CULTURE – CINEMA – ARIOUET ATHMANE
Athmane Ariouet est originaire de M’doukal, qui a enfanté , entre autres, un médecin célèbre comme Ahmed Aroua, ou un footballeur talentueux comme Mustapha Kouici
L’évolution de ce comédien hors pair entré dans le cœur des Algériens sans protocole est unique. Unique aussi est la simplicité de Athmane. Lorsqu’on le voyait se produire au cinéma, on s’attendait inéluctablement à plier de rire, à ployer sous ses réparties et son art du comique à l’emporte-pièce. Il brocardait l’actualité, les mauvais réflexes, l’incivisme, la corruption, loin de faire le guignol enfilant sa cuirasse d’agitateur social. «Si les masses applaudissaient, les décideurs se renfrognaient et se faisaient tout petits», témoigne un de ses amis. Chaleureux mais pas familier, il ne veut pas analyser le personnage, il est le personnage, déclare à son propos notre ami commun Rachid Oucherif. Athmane, c’est une combinaison bouillonnante de rage, de tendresse et de souffrance. C’est aussi un homme à principes : «Ils m’ont proposé une fortune pour apparaître dans les spots publicitaires, mais j’ai refusé. Je pouvais pourtant gagner des millions, mais je ne suis pas homme à associer mon nom à pareille entreprise.»

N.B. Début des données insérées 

- 3-chlorocatechol degradation I (ortho): 13, 1
- 4,5-dichlorocatechol degradation: 13, 1
- 3,4,6-trichlorocatechol degradation: 13, 1
- 3-chlorocatechol degradation II (ortho): 13, 1
- 3,8-divinyl-chlorophyllide a biosynthesis III (aerobic, light independent): 13, 7
- ubiquinol-6 biosynthesis from 4-hydroxybenzoate (eukaryotic): 13, 2
- ubiquinol-8 biosynthesis (eukaryotic): 13, 2
- ubiquinol-9 biosynthesis (eukaryotic): 13, 2
- ubiquinol-7 biosynthesis (eukaryotic): 13, 2
- ubiquinol-6 biosynthesis from 4-aminobenzoate (yeast): 13, 2
- glycerol-3-phosphate to fumarate electron transfer: 13, 3
- spheroidene and spheroidenone biosynthesis: 13, 2
- aerobic respiration II (cytochrome c) (yeast): 12, 12
- L-citrulline biosynthesis: 12, 7
- sucrose degradation III (sucrose invertase): 12, 5
- UDP-N-acetyl-D-glucosamine biosynthesis II: 12, 4
- pyruvate fermentation to propanoate I: 12, 8
- leukotriene biosynthesis: 12, 1
- peptido-conjugates in tissue regeneration biosynthesis: 12, 1
- salinosporamide A biosynthesis: 12, 3
- fluoroacetate and fluorothreonine biosynthesis: 12, 8
- phenylpropanoid biosynthesis: 12, 3
- 3,8-divinyl-chlorophyllide a biosynthesis I (aerobic, light-dependent): 12, 5
- phytosterol biosynthesis (plants): 12, 4
- ubiquinol-7 biosynthesis (prokaryotic): 12, 2
- ubiquinol-9 biosynthesis (prokaryotic): 12, 2
- ubiquinol-10 biosynthesis (prokaryotic): 12, 2
- ubiquinol-8 biosynthesis (prokaryotic): 12, 2
- fatty acid biosynthesis initiation I: 12, 9
- pyruvate decarboxylation to acetyl CoA: 11, 13
- polyhydroxybutanoate biosynthesis: 11, 6
- L-arginine biosynthesis III (via N-acetyl-L-citrulline): 11, 7
- UDP-N-acetyl-D-galactosamine biosynthesis II: 11, 5
- UMP biosynthesis I: 11, 6
- UMP biosynthesis II: 11, 6
- sucrose degradation V (sucrose alpha-glucosidase): 11, 5
- uracil degradation I (reductive): 11, 4
- thymine degradation: 11, 4
- D-galacturonate degradation I: 11, 2
- pentose phosphate pathway (partial): 11, 2
- L-histidine biosynthesis: 11, 8
- L-leucine degradation I: 11, 11
- pregnenolone biosynthesis: 11, 0
- arsenic detoxification (mammals): 11, 2
- cob(II)yrinate a,c-diamide biosynthesis I (early cobalt insertion): 11, 2
- ergosterol biosynthesis I: 11, 3
- 24-epi-campesterol, fucosterol, and clionasterol biosynthesis (diatoms): 11, 3
- nitrate reduction X (dissimilatory, periplasmic): 11, 2
- flavin biosynthesis I (bacteria and plants): 10, 1
- NAD(P)/NADPH interconversion: 10, 6
- SO4ASSIM-PWY2: 10, 3
- adenine salvage: 10, 4
- glycine biosynthesis II: 10, 11
- glycine cleavage: 10, 11
- reductive glycine pathway of autotrophic CO2 fixation: 10, 9
- L-glutamate degradation XI (reductive Stickland reaction): 10, 4
- L-arginine biosynthesis II (acetyl cycle): 10, 7
- UDP-N-acetylmuramoyl-pentapeptide biosynthesis II (lysine-containing): 10, 7
- UDP-N-acetylmuramoyl-pentapeptide biosynthesis I (meso-diaminopimelate containing): 10, 8
- L-lysine biosynthesis I: 10, 9
- crotonyl-CoA/ethylmalonyl-CoA/hydroxybutyryl-CoA cycle (engineered): 10, 4
- acrylate degradation: 10, 6
- tetrahydrofolate biosynthesis: 10, 0
- dTMP de novo biosynthesis (mitochondrial): 10, 2
- L-leucine biosynthesis: 10, 5
One subsystem of EMBL GEMs Ulvibacter litoralis DSM 16195, a genome-scale metabolic model of Ulvibacter litoralis DSM 16195: 13 reactions and 14 genes.
The model file names no subsystems; reactions are grouped by the subsystem or pathway that their identifiers have in BiGG, VMH, KEGG or MetaCyc.

1. Aspartate kinase, EC 2.7.2.4
   L-Aspartate + ATP <-> 4-Phospho-L-aspartate + ADP  (cytosol)
   Genes: WP_093141913.1 or WP_093143624.1

2. Aspartate-semialdehyde dehydrogenase, EC 1.2.1.11
   L-Aspartate 4-semialdehyde + NADP+ + Phosphate <-> 4-Phospho-L-aspartate + H+ + NADPH  (cytosol)
   Genes: WP_093141023.1

3. L-allo-threonine dehydrogenase, EC 1.1.1.381
   L-Allo-threonine + NADP+ <-> L-2-Amino-3-oxobutanoate + H+ + NADPH  (cytosol)
   Genes: WP_093141194.1

4. Homoserine dehydrogenase (NADPH), EC 1.1.1.3
   L-Homoserine + NADP+ <-> L-Aspartate 4-semialdehyde + H+ + NADPH  (cytosol)
   Genes: WP_093143624.1

5. Dihydrodipicolinate synthase
   L-Aspartate 4-semialdehyde + Pyruvate -> 2,3-Dihydrodipicolinate + H+ + 2 H2O  (cytosol)
   Genes: WP_093139895.1 or WP_093142020.1

6. Dihydrodipicolinate reductase (NADPH), EC 1.3.1.26
   2,3-Dihydrodipicolinate + H+ + NADPH -> NADP+ + 2,3,4,5-Tetrahydrodipicolinate  (cytosol)
   Genes: WP_093142236.1

7. Tetrahydrodipicolinate succinylase, EC 2.3.1.117
   H2O + Succinyl-CoA + 2,3,4,5-Tetrahydrodipicolinate -> CoA + N-Succinyl-2-L-amino-6-oxoheptanedioate  (cytosol)
   Genes: WP_093142118.1 or WP_093144842.1 or WP_093144857.1

8. Succinyldiaminopimelate transaminase, EC 2.6.1.17
   2-Oxoglutarate + N-Succinyl-LL-2,6-diaminoheptanedioate <-> L-Glutamate + N-Succinyl-2-L-amino-6-oxoheptanedioate  (cytosol)

9. Homoserine kinase, EC 2.7.1.39
   ATP + L-Homoserine -> ADP + H+ + O-Phospho-L-homoserine  (cytosol)
   Genes: WP_093143625.1

10. Threonine synthase, EC 4.2.3.1
   H2O + O-Phospho-L-homoserine -> Phosphate + L-Threonine  (cytosol)
   Genes: WP_093143627.1

11. Succinyl-diaminopimelate desuccinylase, EC 3.5.1.18
   H2O + N-Succinyl-LL-2,6-diaminoheptanedioate -> LL-2,6-Diaminoheptanedioate + Succinate  (cytosol)

12. Diaminopimelate epimerase, EC 5.1.1.7
   LL-2,6-Diaminoheptanedioate <-> Meso-2,6-Diaminoheptanedioate  (cytosol)
   Genes: WP_093141979.1

13. Diaminopimelate decarboxylase, EC 4.1.1.20
   Meso-2,6-Diaminoheptanedioate + H+ -> CO2 + L-Lysine  (cytosol)
   Genes: WP_093144913.1

Subsystem: Threonine and Lysine Metabolism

Beaucoup de gens pensent que Athmane est un produit du théâtre. «J’ai débuté avec Abdelghani Mehdaoui dans un film policier avec les ‘‘monstres’’ du théâtre algérien. Mon apparition sur les planches n’est venue qu’après.» Athmane a beaucoup mis en avant les contradictions de la société, a lutté contre les injustices avec cette culture de l’humour, cette esthétique qui font l’identité de l’Algérien, hélas aujourd’hui disparues. Au lieu de tout cela, on a droit à un citoyen renfrogné, nerveux, impulsif, toujours prêt à en découdre. Vindicatif, le visage fermé, Athmane regrette le passé truffé de bonnes choses et d’artistes de valeur
Dans les films où il a joué, il se dégage des sensations intenses qui réconcilient l’Algérien avec lui-même et qui entraînent le spectateur dans la ravissante contemplation d’un fait de tous les jours, à la fois absurde, condamnable mais qui le dévore. Le verbe haut transporte cet artiste tenaillé par des angoisses existentielles, d’homme pressé, traqué, en fuite perpétuelle et qu’on dirait investi d’une mission secrète.
Bouamama puis Le Clandestin le révélèrent au grand public, un artiste complet qui incarne aussi bien des rôles drôles que sérieux. Athmane a conservé et aiguisé ses dons innés au fil des distributions. Il a façonné ses rôles où intelligence, instinct et intuition se mêlent étroitement chez cet artiste qui sait s’offrir aussi ses moments de solitude où ses méditations mystiques le transportent dans un monde virtuel que lui seul connaît. «J’ai côtoyé des cheikhs soufis qui m’ont inculqué la spiritualité et m’ont appris les vertus de la méditation et de l’ascèse. Je leur suis reconnaissant, car celui qui sait écouter sait parler.» Homme très réservé, Athmane s’interdit de blesser les autres, lui-même ayant enduré. Ainsi s’est-il insurgé contre un des réalisateurs qui voulait brocarder et ridiculiser un ancien Président. Athmane ne veut pas se brader : «Je préfère rester sans jouer que m’impliquer dans des rôles et des travaux d’un niveau bas comme on le constate, hélas, aujourd’hui. Je suis pour les œuvres de qualité et le nivellement par le bas me révolte.»
Parcours :
Né le 24 septembre 1948 à M’doukal (Batna), il rejoint la capitale juste avant l’indépendance où sa famille s’établit aux Groupes (Champs de manœuvres). Adolescent, il devient un habitué des salles obscures. Il s’inscrit à l’institut artistique communal et y reste 3 ans. En 1972, il crée une troupe théâtrale. Le premier rôle est joué en 1971. Il incarne ensuite des rôles dans le Sorcier, Beni Hendel, Les Déracinés, Le Retour, Rose des sables ! Son talent se confirme dans le rôle du cheikh Bouamama de Bakhti (1984) et explose dans Le Clandestin (1991) du même cinéaste. Sa passion est la poésie populaire où il excelle. Marié, il est père de 3 enfants.